Chocolate Chip Cookies **gluten free**
I’m baaaaaaack! Wow, it’s been a hot minute since I last posted a recipe. Thank you Steph for holding down the fort and keeping LDB alive. Seriously, you are the best!
As some of you know, I stepped back from LDB to open up a milkshake & coffee shop in Sacramento. It was dream years in the making– that we actually talked about at Steph’s rehearsal dinner! Here’s a pic of Steph and I from the grand opening weekend. (She and couple of my sorority sisters flew out to support! It was amazing and I am so incredibly thankful for all of them!)
I’ll do another post dedicated to the shop and a little recap of that incredible journey but for now, let’s get back to the matter at hand: #Choctoberfest. When Steph asked if was ready to do a recipe for #choctoberfest, I said yes! But, I really had no idea what to make…
You see, I’m another “health kick/revamp my diet” month. My options for dessert feel very limited since I completely cut out gluten and cut back on dairy and sugar. (Yes, it is a self-imposed diet restriction but desperately need. And, I’m feeling great so I’m keeping it going!)
That being said, it’s been hard to find a gluten free, low sugar recipe for dessert. If you have any go-tos, send them my way! I tried making gluten free, no sugar pumpkin muffins. That was a disaster! Partly because I wasn’t paying attention and accidentally grabbed the almond extract instead of the vanilla. I know, and I call myself a baker!
My mom even attempted to make gluten free banana chocolate muffins…. see photo below for how those turned out! We’ve been laughing about it all week!

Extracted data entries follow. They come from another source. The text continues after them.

(S)-allantoin degradation in Actinomadura soli

Class: Nitrogen metabolism. Proteins placed by automatic annotation (unreviewed entries).

Sub-pathway: (S)-ureidoglycolate from allantoate (aminidohydrolase route)
Step 1 of 1: allantoicase (EC 3.5.3.4). Genes: alc (ETD83_20150, A0A5C4J9C0)
  allantoate + H2O = (S)-ureidoglycolate + urea [RHEA:11016]
# Chlorocyclohexane and chlorobenzene degradation - Limnobaculum zhutongyuii
KEGG pathway prag00361
Organism: Limnobaculum zhutongyuii (Prokaryotes > Bacteria > Enterobacteria > Limnobaculum)
Class: Metabolism > Xenobiotics biodegradation and metabolism

Reactions
- 2,5-Dichloro-carboxymethylenebut-2-en-4-olide => 2,5-Dichloro-4-oxohex-2-enedioate. 2,5-Dichloro-carboxymethylenebut-2-en-4-olide + H2O <=> 2,5-Dichloro-4-oxohex-2-enedioate (R06835, EC 3.1.1.45). Catalysed by carboxymethylenebutenolidase: EKN56_11305.
- Chloroacetic acid => Glycolate. Chloroacetic acid + H2O <=> Glycolate + Hydrochloric acid (R05287, EC 3.8.1.3). Catalysed by haloacetate dehalogenase: EKN56_19885.
- cis-2-Chloro-4-carboxymethylenebut-2-en-1,4-olide => 2-Chloromaleylacetate. cis-2-Chloro-4-carboxymethylenebut-2-en-1,4-olide + H2O <=> 2-Chloromaleylacetate (R05511, EC 3.1.1.45). Catalysed by carboxymethylenebutenolidase: EKN56_11305.
- trans-4-Carboxymethylenebut-2-en-4-olide => 2-Maleylacetate. trans-4-Carboxymethylenebut-2-en-4-olide + H2O <=> 2-Maleylacetate (R06838, EC 3.1.1.45). Catalysed by carboxymethylenebutenolidase: EKN56_11305.
- cis-4-Carboxymethylenebut-2-en-4-olide => 2-Maleylacetate. cis-4-Carboxymethylenebut-2-en-4-olide + H2O <=> 2-Maleylacetate (R03893, EC 3.1.1.45). Catalysed by carboxymethylenebutenolidase: EKN56_11305.
- Protoanemonin => cis-Acetylacrylate. Protoanemonin + H2O <=> cis-Acetylacrylate (R05510, EC 3.1.1.45). Catalysed by carboxymethylenebutenolidase: EKN56_11305.
- 2,3,5-Trichlorodienelactone => 2,3,5-Trichloromaleylacetate. 2,3,5-Trichlorodienelactone + H2O <=> 2,3,5-Trichloromaleylacetate (R09136, EC 3.1.1.45). Catalysed by carboxymethylenebutenolidase: EKN56_11305.
Pathway: Porphyrin metabolism - Wallemia mellicola
KEGG pathway wse00860
Organism: Wallemia mellicola (Eukaryotes > Fungi > Basidiomycetes > Wallemiomycetes)
Only part of this genome's gene assignments is listed here.
Class: Metabolism > Metabolism of cofactors and vitamins

Heme biosynthesis, animals and fungi, glycine => heme (module M00868, complete in this genome):
1. Glycine => 5-Aminolevulinate. Succinyl-CoA + Glycine <=> 5-Aminolevulinate + CoA + CO2 (R00830, EC 2.3.1.37). Catalysed by 5-aminolevulinate synthase: WALSEDRAFT_53868.
2. 5-Aminolevulinate => Porphobilinogen. 2 5-Aminolevulinate <=> Porphobilinogen + 2 H2O (R00036, EC 4.2.1.24). Catalysed by porphobilinogen synthase: WALSEDRAFT_64028.
3. Porphobilinogen => Hydroxymethylbilane. 4 Porphobilinogen + H2O <=> Hydroxymethylbilane + 4 Ammonia (R00084, EC 2.5.1.61). Catalysed by hydroxymethylbilane synthase: WALSEDRAFT_70893.
4. Hydroxymethylbilane => Uroporphyrinogen III. Hydroxymethylbilane <=> Uroporphyrinogen III + H2O (R03165, EC 4.2.1.75). Catalysed by uroporphyrinogen-III synthase: WALSEDRAFT_60921.
5. Uroporphyrinogen III => Coproporphyrinogen III. Uroporphyrinogen III <=> Coproporphyrinogen III + 4 CO2 (R03197, EC 4.1.1.37). Catalysed by uroporphyrinogen decarboxylase: WALSEDRAFT_38960.
6. Coproporphyrinogen III => Protoporphyrinogen IX. Coproporphyrinogen III + Oxygen <=> Protoporphyrinogen IX + 2 CO2 + 2 H2O (R03220, EC 1.3.3.3). Catalysed by coproporphyrinogen III oxidase: WALSEDRAFT_33509.
7. Protoporphyrinogen IX => Protoporphyrin. Protoporphyrinogen IX + 3 Oxygen <=> Protoporphyrin + 3 Hydrogen peroxide (R03222, EC 1.3.3.4). Catalysed by protoporphyrinogen/coproporphyrinogen III oxidase: WALSEDRAFT_68905.
8. Protoporphyrin => Heme. Protoporphyrin + Fe2+ <=> Heme + 2 H+ (R00310, EC 4.98.1.1). Catalysed by protoporphyrin/coproporphyrin ferrochelatase: WALSEDRAFT_46749.

Siroheme biosynthesis, glutamyl-tRNA => siroheme (module M00846, partly present):
1. L-Glutamyl-tRNA(Glu) => (S)-4-Amino-5-oxopentanoate. Reaction R04109. No gene of this genome is placed on this step.
2. (S)-4-Amino-5-oxopentanoate => 5-Aminolevulinate. Reaction R02272. No gene of this genome is placed on this step.
3. 5-Aminolevulinate => Porphobilinogen. Reaction R00036 (WALSEDRAFT_64028), as in step 2 of module M00868.
4. Porphobilinogen => Hydroxymethylbilane. Reaction R00084 (WALSEDRAFT_70893), as in step 3 of module M00868.
5. Hydroxymethylbilane => Uroporphyrinogen III. Reaction R03165 (WALSEDRAFT_60921), as in step 4 of module M00868.
6. Uroporphyrinogen III => Precorrin 2. 2 S-Adenosyl-L-methionine + Uroporphyrinogen III <=> 2 S-Adenosyl-L-homocysteine + Precorrin 2 (R03194, EC 2.1.1.107). Catalysed by uroporphyrin-III C-methyltransferase: WALSEDRAFT_42791.
7. Precorrin 2 => Sirohydrochlorin. Precorrin 2 + NAD+ <=> Sirohydrochlorin + NADH + H+ (R03947, EC 1.3.1.76). Catalysed by precorrin-2 dehydrogenase / sirohydrochlorin ferrochelatase: WALSEDRAFT_50897.
8. Sirohydrochlorin => Siroheme. Siroheme + 2 H+ <=> Fe2+ + Sirohydrochlorin (R02864, EC 4.99.1.4). Catalysed by precorrin-2 dehydrogenase / sirohydrochlorin ferrochelatase: WALSEDRAFT_50897.

Heme biosynthesis, bacteria, glutamyl-tRNA => coproporphyrin III => heme (module M00926, partly present):
1. L-Glutamyl-tRNA(Glu) => (S)-4-Amino-5-oxopentanoate. Reaction R04109. No gene of this genome is placed on this step.
2. (S)-4-Amino-5-oxopentanoate => 5-Aminolevulinate. Reaction R02272. No gene of this genome is placed on this step.
3. 5-Aminolevulinate => Porphobilinogen. Reaction R00036 (WALSEDRAFT_64028), as in step 2 of module M00868.
4. Porphobilinogen => Hydroxymethylbilane. Reaction R00084 (WALSEDRAFT_70893), as in step 3 of module M00868.
5. Hydroxymethylbilane => Uroporphyrinogen III. Reaction R03165 (WALSEDRAFT_60921), as in step 4 of module M00868.
6. Uroporphyrinogen III => Coproporphyrinogen III. Reaction R03197 (WALSEDRAFT_38960), as in step 5 of module M00868.
7. Coproporphyrinogen III => Coproporphyrin III. Coproporphyrinogen III + 3 Oxygen <=> Coproporphyrin III + 3 Hydrogen peroxide (R04178, EC 1.3.3.15). Catalysed by protoporphyrinogen/coproporphyrinogen III oxidase: WALSEDRAFT_68905.
8. Coproporphyrin III => Fe-coproporphyrin III. Fe-coproporphyrin III + 2 H+ <=> Coproporphyrin III + Fe2+ (R11329, EC 4.99.1.9). Catalysed by protoporphyrin/coproporphyrin ferrochelatase: WALSEDRAFT_46749.
9. Fe-coproporphyrin III => Heme. Reaction R11522. No gene of this genome is placed on this step.

Further reactions:
* L-Glutamate => L-Glutamyl-tRNA(Glu). tRNA(Glu) + L-Glutamate + ATP <=> L-Glutamyl-tRNA(Glu) + Diphosphate + AMP (R05578, EC 6.1.1.17). Catalysed by glutamyl-tRNA synthetase: WALSEDRAFT_21768, WALSEDRAFT_69236.
* Uroporphyrinogen I => Coproporphyrinogen I. Uroporphyrinogen I <=> Coproporphyrinogen I + 4 CO2 (R04972, EC 4.1.1.37). Catalysed by uroporphyrinogen decarboxylase: WALSEDRAFT_38960.
* Fe2+ => Fe3+. Oxygen + 4 Fe2+ + 4 H+ <=> 4 Fe3+ + 2 H2O (R00078, EC 1.16.3.1). Catalysed by frataxin: WALSEDRAFT_49219.
* Heme => Cytochrome c. Cytochrome c <=> Apocytochrome c + Heme (R02480, EC 4.4.1.17). Catalysed by cytochrome c heme-lyase: WALSEDRAFT_20182, WALSEDRAFT_60258.
* Heme => Heme O. Heme + H2O + trans,trans-Farnesyl diphosphate <=> Heme O + Diphosphate (R07411, EC 2.5.1.141). Catalysed by heme o synthase: WALSEDRAFT_60542.
* Heme O => Heme A. Heme O + H2O + 2 Acceptor <=> Heme A + 2 Reduced acceptor (R07412, EC 1.17.99.9). Catalysed by heme a synthase: WALSEDRAFT_59822.
* Heme => Biliverdin + Fe2+. Heme + 6 Reduced ferredoxin + 3 Oxygen + 6 H+ <=> Biliverdin + Fe2+ + CO + 6 Oxidized ferredoxin + 3 H2O (R11579, EC 1.14.15.20). Catalysed by heme oxygenase (biliverdin-producing, ferredoxin): WALSEDRAFT_61376.

Modules complete in this genome:
* Heme biosynthesis, animals and fungi, glycine => heme (M00868)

When I was thinking of other recipes to make, I thought back to my very first post on here: Chocolate Chip Cookies: The Classic. I decided to make a gluten free version! Seven years later and I guess I’m still on my quest for the perfect chocolate chip cookie, with a slight variation.
In this recipe I used Bob’s Red Mill Gluten Free flour. I was also inspired by Rick Martinez’s Browned Butter Toffee Cookies so I browned the butter for these babies. For my first foray into gluten free baking, these are pretty good! They satisfy the sweet craving and would pair great with a cup of tea. Enjoy!
~Kelly
Gluten Free Chocolate Chip Cookies (adapted from Ghirardelli)

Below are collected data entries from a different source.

One subsystem of EMBL GEMs Carnimonas nigrificans ATCC BAA 78, a genome-scale metabolic model of Carnimonas nigrificans ATCC BAA 78: 12 reactions and 18 genes.
The model file names no subsystems; reactions are grouped by the subsystem or pathway that their identifiers have in BiGG, VMH, KEGG or MetaCyc.

1. Aspartate-semialdehyde dehydrogenase, EC 1.2.1.11
   L-Aspartate 4-semialdehyde + Nicotinamide adenine dinucleotide phosphate + Phosphate <=> 4-Phospho-L-aspartate + H+ + Nicotinamide adenine dinucleotide phosphate - reduced  (cytosol)
   Genes: WP_025732856.1

2. Aspartate kinase, EC 2.7.2.4
   L-Aspartate + ATP <=> 4-Phospho-L-aspartate + ADP  (cytosol)
   Genes: WP_025732234.1

3. L-allo-threonine dehydrogenase, EC 1.1.1.381
   L-Allo-threonine + Nicotinamide adenine dinucleotide phosphate <=> L-2-Amino-3-oxobutanoate + H+ + Nicotinamide adenine dinucleotide phosphate - reduced  (cytosol)
   Genes: WP_025734024.1 or WP_084055394.1

4. Dihydrodipicolinate synthase
   L-Aspartate 4-semialdehyde + Pyruvate => 2,3-Dihydrodipicolinate + H+ + 2 H2O  (cytosol)
   Genes: WP_025731747.1 or WP_025732597.1 or WP_025733272.1 or WP_025733345.1

5. Dihydrodipicolinate reductase (NADPH), EC 1.3.1.26
   2,3-Dihydrodipicolinate + H+ + Nicotinamide adenine dinucleotide phosphate - reduced => Nicotinamide adenine dinucleotide phosphate + 2,3,4,5-Tetrahydrodipicolinate  (cytosol)
   Genes: WP_025731825.1

6. Tetrahydrodipicolinate succinylase, EC 2.3.1.117
   H2O + Succinyl-CoA + 2,3,4,5-Tetrahydrodipicolinate => Coenzyme A + N-Succinyl-2-L-amino-6-oxoheptanedioate  (cytosol)
   Genes: WP_025732388.1

7. Succinyldiaminopimelate transaminase, EC 2.6.1.17
   2-Oxoglutarate + N-Succinyl-LL-2,6-diaminoheptanedioate <=> L-Glutamate + N-Succinyl-2-L-amino-6-oxoheptanedioate  (cytosol)
   Genes: WP_025732291.1 or WP_025733480.1

8. Homoserine kinase, EC 2.7.1.39
   ATP + L-Homoserine => ADP + H+ + O-Phospho-L-homoserine  (cytosol)
   Genes: WP_025733702.1

9. Threonine synthase, EC 4.2.3.1
   H2O + O-Phospho-L-homoserine => Phosphate + L-Threonine  (cytosol)
   Genes: WP_025733506.1

10. Succinyl-diaminopimelate desuccinylase, EC 3.5.1.18
   H2O + N-Succinyl-LL-2,6-diaminoheptanedioate => LL-2,6-Diaminoheptanedioate + Succinate  (cytosol)
   Genes: WP_025732386.1 or WP_025733269.1

11. Diaminopimelate epimerase, EC 5.1.1.7
   LL-2,6-Diaminoheptanedioate <=> Meso-2,6-Diaminoheptanedioate  (cytosol)
   Genes: WP_025733609.1

12. Diaminopimelate decarboxylase, EC 4.1.1.20
   Meso-2,6-Diaminoheptanedioate + H+ => CO2 + L-Lysine  (cytosol)
   Genes: WP_025733610.1

Genes: WP_025732856.1, WP_025732234.1, WP_025734024.1, WP_084055394.1, WP_025733610.1, WP_025733609.1, WP_025731825.1, WP_025731747.1, WP_025732597.1, WP_025733272.1, WP_025733345.1, WP_025733702.1, WP_025732386.1, WP_025733269.1, WP_025732291.1, WP_025733480.1, WP_025732388.1, WP_025733506.1

Subsystem: Threonine and Lysine Metabolism
One subsystem of Gut microbiome atlas model msp_1328, a genome-scale metabolic model of unclassified RF39 Mollicutes (metagenomic species pangenome msp_1328): 3 reactions.
The model file names no subsystems; reactions are grouped by the subsystem or pathway that their identifiers have in BiGG, VMH, KEGG or MetaCyc.

reaction | equation | compartment | EC | gene rule | PMID
2-Dehydro-3-deoxy-D-octonate-8-phosphate | H2O + Phosphoenolpyruvate + D-Arabinose5-phosphate -> Phosphate + H+ + 3-Deoxy-D-manno-octulosonate8-phosphate | cytosol | 2.5.1.55, 4.1.2.16 | - | -
CTP:3-deoxy-D-manno-octulosonate cytidylyltransferase | CTP + KDO -> PPi + CMP-KDO | cytosol | 2.7.7.38 | - | -
(R)-3-Hydroxytetradecanoly-[acyl-carrier-protein]:UDP-N-acetyl- | UDP-N-acetylglucosamine + HMA -> UDP-3-O-(beta-hydroxymyristoyl)-N-acetylglucosamine + ACP | cytosol | 2.3.1.129 | - | -

Subsystem: Lipopolysaccharide biosynthesis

- 2 sticks butter, browned
- 3/4 cup sugar
- 1/2 cup brown sugar
- 2 tsp vanilla
- 2 eggs
- 2 1/2 cups GF flour
- 1 tsp baking soda
- pinch of salt
- 1 dark chocolate bar, chopped
- Chocolate chips, about a cup (I always eye ball it! Add as much as you want!)
- Place two sticks of butter in a small saucepan, stirring constantly as it melts. When it starts to turn a light brown and smell carmel-y transfer to a bowl. There should be little brown bits of butter- that’s ok, that’s the good stuff! Set aside to cool, wait about 10 min.
- In a medium bowl, combine flour, baking soda and salt. Set aside.
- In a separate bowl or stand mixer, mix together butter and sugars until smooth.
- Add eggs, one at a time, and mix until incorporated.
- Add vanilla.
- Slowly incorporate flour mixture into wet ingredients. Mix until everything is well combined.
- Add in chopped chocolate and chocolate chips.
- Refrigerate, at least one hour. (Overnight works too!) This is important! Because we browned the butter, baking immediately will result in pancakes… we don’t want that!
- After the dough has chilled, pre-heat oven to 375 degrees.
- Roll dough into cookies balls, any size.
- Bake 10-12 minutes. Let cool and enjoy!
You are invited to the Inlinkz link party!
Hmmm. I may need to try these. I’m trying to eat less gluten but sweets are so hard to live without.